== Segment start ==

Thhalv10002989m.g Thhalv10005028m.g Thhalv10010610m.g Thhalv10001533m.g Thhalv10000733m.g Thhalv10020317m.g Thhalv10003075m.g Thhalv10015154m.g Thhalv10017969m.g Thhalv10025130m.g Thhalv10008977m.g Thhalv10018746m.g Thhalv10024273m.g Thhalv10004333m.g Thhalv10001366m.g Thhalv10026512m.g Thhalv10014742m.g Thhalv10025001m.g Thhalv10024044m.g Thhalv10022399m.g Thhalv10006986m.g Thhalv10029404m.g Thhalv10001438m.g Thhalv10011067m.g Thhalv10003904m.g
Thhalv10000873m.g Thhalv10017374m.g Thhalv10015463m.g Thhalv10020012m.g Thhalv10009931m.g Thhalv10001384m.g Thhalv10003468m.g Thhalv10022855m.g Thhalv10004214m.g Thhalv10008935m.g Thhalv10008835m.g Thhalv10008082m.g Thhalv10026855m.g Thhalv10014060m.g Thhalv10010930m.g Thhalv10022929m.g Thhalv10010581m.g Thhalv10010099m.g Thhalv10006004m.g Thhalv10008067m.g Thhalv10008936m.g Thhalv10027865m.g Thhalv10000738m.g Thhalv10009019m.g Thhalv10005136m.g
Thhalv10027783m.g Thhalv10028459m.g Thhalv10004512m.g Thhalv10014276m.g Thhalv10023252m.g Thhalv10027171m.g Thhalv10010982m.g Thhalv10024387m.g Thhalv10011471m.g Thhalv10016635m.g Thhalv10013102m.g Thhalv10011353m.g Thhalv10001643m.g Thhalv10024530m.g Thhalv10011566m.g Thhalv10017560m.g Thhalv10002906m.g Thhalv10027192m.g Thhalv10013941m.g Thhalv10003920m.g Thhalv10002515m.g Thhalv10027223m.g Thhalv10016827m.g Thhalv10022163m.g Thhalv10000673m.g
Thhalv10013394m.g Thhalv10026334m.g Thhalv10017438m.g Thhalv10006223m.g Thhalv10002394m.g Thhalv10005014m.g Thhalv10006755m.g Thhalv10026274m.g Thhalv10017693m.g Thhalv10000112m.g Thhalv10014379m.g Thhalv10012069m.g Thhalv10006606m.g Thhalv10002884m.g Thhalv10009924m.g Thhalv10022279m.g Thhalv10022464m.g Thhalv10022717m.g Thhalv10008083m.g Thhalv10018700m.g Thhalv10014966m.g Thhalv10005790m.g Thhalv10022264m.g Thhalv10011432m.g Thhalv10000619m.g
Thhalv10027383m.g Thhalv10020597m.g Thhalv10014358m.g Thhalv10014575m.g Thhalv10002535m.g Thhalv10026231m.g Thhalv10009759m.g Thhalv10029101m.g Thhalv10026813m.g Thhalv10010807m.g Thhalv10011429m.g Thhalv10028995m.g Thhalv10022455m.g Thhalv10003827m.g Thhalv10000132m.g Thhalv10018790m.g Thhalv10028688m.g Thhalv10007252m.g Thhalv10024952m.g Thhalv10012762m.g Thhalv10012976m.g Thhalv10028412m.g Thhalv10003888m.g Thhalv10014387m.g Thhalv10022821m.g
Thhalv10006291m.g Thhalv10011600m.g Thhalv10003391m.g Thhalv10012029m.g Thhalv10028202m.g Thhalv10019796m.g Thhalv10000097m.g Thhalv10019034m.g Thhalv10028138m.g Thhalv10011999m.g Thhalv10023835m.g Thhalv10000180m.g Thhalv10026078m.g Thhalv10024410m.g Thhalv10007275m.g Thhalv10003597m.g Thhalv10016334m.g Thhalv10006725m.g Thhalv10008277m.g Thhalv10019971m.g Thhalv10012552m.g Thhalv10028163m.g Thhalv10001548m.g Thhalv10019273m.g Thhalv10018794m.g
Thhalv10004208m.g Thhalv10011474m.g Thhalv10024865m.g Thhalv10000240m.g Thhalv10006651m.g Thhalv10004115m.g Thhalv10025708m.g Thhalv10012449m.g Thhalv10000848m.g Thhalv10011082m.g Thhalv10004981m.g Thhalv10016281m.g Thhalv10020508m.g Thhalv10013246m.g Thhalv10002215m.g Thhalv10004852m.g Thhalv10001228m.g Thhalv10015226m.g Thhalv10007427m.g Thhalv10004753m.g Thhalv10026154m.g Thhalv10019318m.g Thhalv10002856m.g Thhalv10015198m.g Thhalv10011427m.g
Thhalv10017860m.g Thhalv10012239m.g Thhalv10017442m.g Thhalv10027025m.g Thhalv10019777m.g Thhalv10004089m.g Thhalv10005476m.g Thhalv10001827m.g Thhalv10022883m.g Thhalv10029367m.g Thhalv10003375m.g Thhalv10000525m.g Thhalv10007731m.g Thhalv10026083m.g Thhalv10004799m.g Thhalv10028175m.g Thhalv10007805m.g Thhalv10022208m.g Thhalv10010146m.g Thhalv10004684m.g Thhalv10018637m.g Thhalv10012735m.g Thhalv10018947m.g Thhalv10018074m.g Thhalv10007177m.g
Thhalv10015507m.g Thhalv10002259m.g Thhalv10004998m.g Thhalv10000421m.g Thhalv10003982m.g Thhalv10023548m.g Thhalv10008564m.g Thhalv10000056m.g Thhalv10012080m.g Thhalv10024601m.g Thhalv10004024m.g Thhalv10016512m.g Thhalv10017144m.g Thhalv10029505m.g Thhalv10014797m.g Thhalv10005986m.g Thhalv10016158m.g Thhalv10015759m.g Thhalv10012786m.g Thhalv10005521m.g Thhalv10024924m.g Thhalv10007041m.g Thhalv10000321m.g Thhalv10018147m.g Thhalv10029192m.g
Thhalv10012255m.g Thhalv10027634m.g Thhalv10013317m.g Thhalv10012825m.g Thhalv10000202m.g Thhalv10022101m.g Thhalv10028723m.g Thhalv10001344m.g Thhalv10016559m.g Thhalv10015655m.g Thhalv10020360m.g Thhalv10018319m.g Thhalv10021755m.g Thhalv10003173m.g Thhalv10004065m.g Thhalv10009671m.g Thhalv10018546m.g Thhalv10018341m.g Thhalv10020790m.g Thhalv10002821m.g Thhalv10010222m.g Thhalv10014746m.g Thhalv10020567m.g Thhalv10015197m.g Thhalv10000942m.g
Thhalv10015932m.g Thhalv10002945m.g Thhalv10018982m.g Thhalv10000088m.g Thhalv10006560m.g Thhalv10007071m.g Thhalv10022656m.g Thhalv10008006m.g Thhalv10029506m.g Thhalv10008120m.g Thhalv10008703m.g Thhalv10016011m.g Thhalv10024064m.g Thhalv10006508m.g Thhalv10024242m.g Thhalv10021067m.g Thhalv10024467m.g Thhalv10000127m.g Thhalv10013735m.g Thhalv10008586m.g Thhalv10017638m.g Thhalv10023296m.g Thhalv10005768m.g Thhalv10011715m.g Thhalv10013059m.g
Thhalv10011190m.g Thhalv10028678m.g Thhalv10013983m.g Thhalv10000039m.g Thhalv10012638m.g Thhalv10016791m.g Thhalv10004527m.g Thhalv10023673m.g Thhalv10006424m.g Thhalv10006625m.g Thhalv10027439m.g Thhalv10005179m.g Thhalv10013848m.g Thhalv10010693m.g Thhalv10009780m.g Thhalv10003728m.g Thhalv10026724m.g Thhalv10016291m.g Thhalv10022982m.g Thhalv10004551m.g Thhalv10008074m.g Thhalv10015229m.g Thhalv10018619m.g Thhalv10025801m.g Thhalv10018869m.g
Thhalv10011308m.g Thhalv10000089m.g Thhalv10024013m.g Thhalv10003726m.g Thhalv10025007m.g Thhalv10003491m.g Thhalv10009576m.g Thhalv10000462m.g Thhalv10004711m.g Thhalv10026269m.g Thhalv10018022m.g Thhalv10015409m.g Thhalv10016651m.g Thhalv10021569m.g Thhalv10021004m.g Thhalv10020670m.g Thhalv10010483m.g Thhalv10009018m.g Thhalv10028331m.g Thhalv10006072m.g Thhalv10019327m.g Thhalv10016340m.g Thhalv10018766m.g Thhalv10010295m.g Thhalv10022083m.g
Thhalv10017759m.g Thhalv10002226m.g Thhalv10003261m.g Thhalv10011092m.g Thhalv10001924m.g Thhalv10013852m.g Thhalv10001914m.g Thhalv10019795m.g Thhalv10005579m.g Thhalv10003558m.g Thhalv10004068m.g Thhalv10019001m.g Thhalv10025347m.g Thhalv10029525m.g Thhalv10011662m.g Thhalv10008049m.g Thhalv10026697m.g Thhalv10029301m.g Thhalv10021816m.g Thhalv10006632m.g Thhalv10018918m.g Thhalv10016216m.g Thhalv10021642m.g Thhalv10003043m.g Thhalv10007470m.g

== Segment end ==

- **Activity**:
Reproduce exactly, and with no other material, the lines between those holding "Thhalv10000873m.g Thhalv10017374m.g Thhalv10015463m.g" and "Thhalv10013394m.g Thhalv10026334m.g Thhalv10017438m.g", inclusive.

- **Output below**:
Thhalv10000873m.g Thhalv10017374m.g Thhalv10015463m.g Thhalv10020012m.g Thhalv10009931m.g Thhalv10001384m.g Thhalv10003468m.g Thhalv10022855m.g Thhalv10004214m.g Thhalv10008935m.g Thhalv10008835m.g Thhalv10008082m.g Thhalv10026855m.g Thhalv10014060m.g Thhalv10010930m.g Thhalv10022929m.g Thhalv10010581m.g Thhalv10010099m.g Thhalv10006004m.g Thhalv10008067m.g Thhalv10008936m.g Thhalv10027865m.g Thhalv10000738m.g Thhalv10009019m.g Thhalv10005136m.g
Thhalv10027783m.g Thhalv10028459m.g Thhalv10004512m.g Thhalv10014276m.g Thhalv10023252m.g Thhalv10027171m.g Thhalv10010982m.g Thhalv10024387m.g Thhalv10011471m.g Thhalv10016635m.g Thhalv10013102m.g Thhalv10011353m.g Thhalv10001643m.g Thhalv10024530m.g Thhalv10011566m.g Thhalv10017560m.g Thhalv10002906m.g Thhalv10027192m.g Thhalv10013941m.g Thhalv10003920m.g Thhalv10002515m.g Thhalv10027223m.g Thhalv10016827m.g Thhalv10022163m.g Thhalv10000673m.g
Thhalv10013394m.g Thhalv10026334m.g Thhalv10017438m.g Thhalv10006223m.g Thhalv10002394m.g Thhalv10005014m.g Thhalv10006755m.g Thhalv10026274m.g Thhalv10017693m.g Thhalv10000112m.g Thhalv10014379m.g Thhalv10012069m.g Thhalv10006606m.g Thhalv10002884m.g Thhalv10009924m.g Thhalv10022279m.g Thhalv10022464m.g Thhalv10022717m.g Thhalv10008083m.g Thhalv10018700m.g Thhalv10014966m.g Thhalv10005790m.g Thhalv10022264m.g Thhalv10011432m.g Thhalv10000619m.g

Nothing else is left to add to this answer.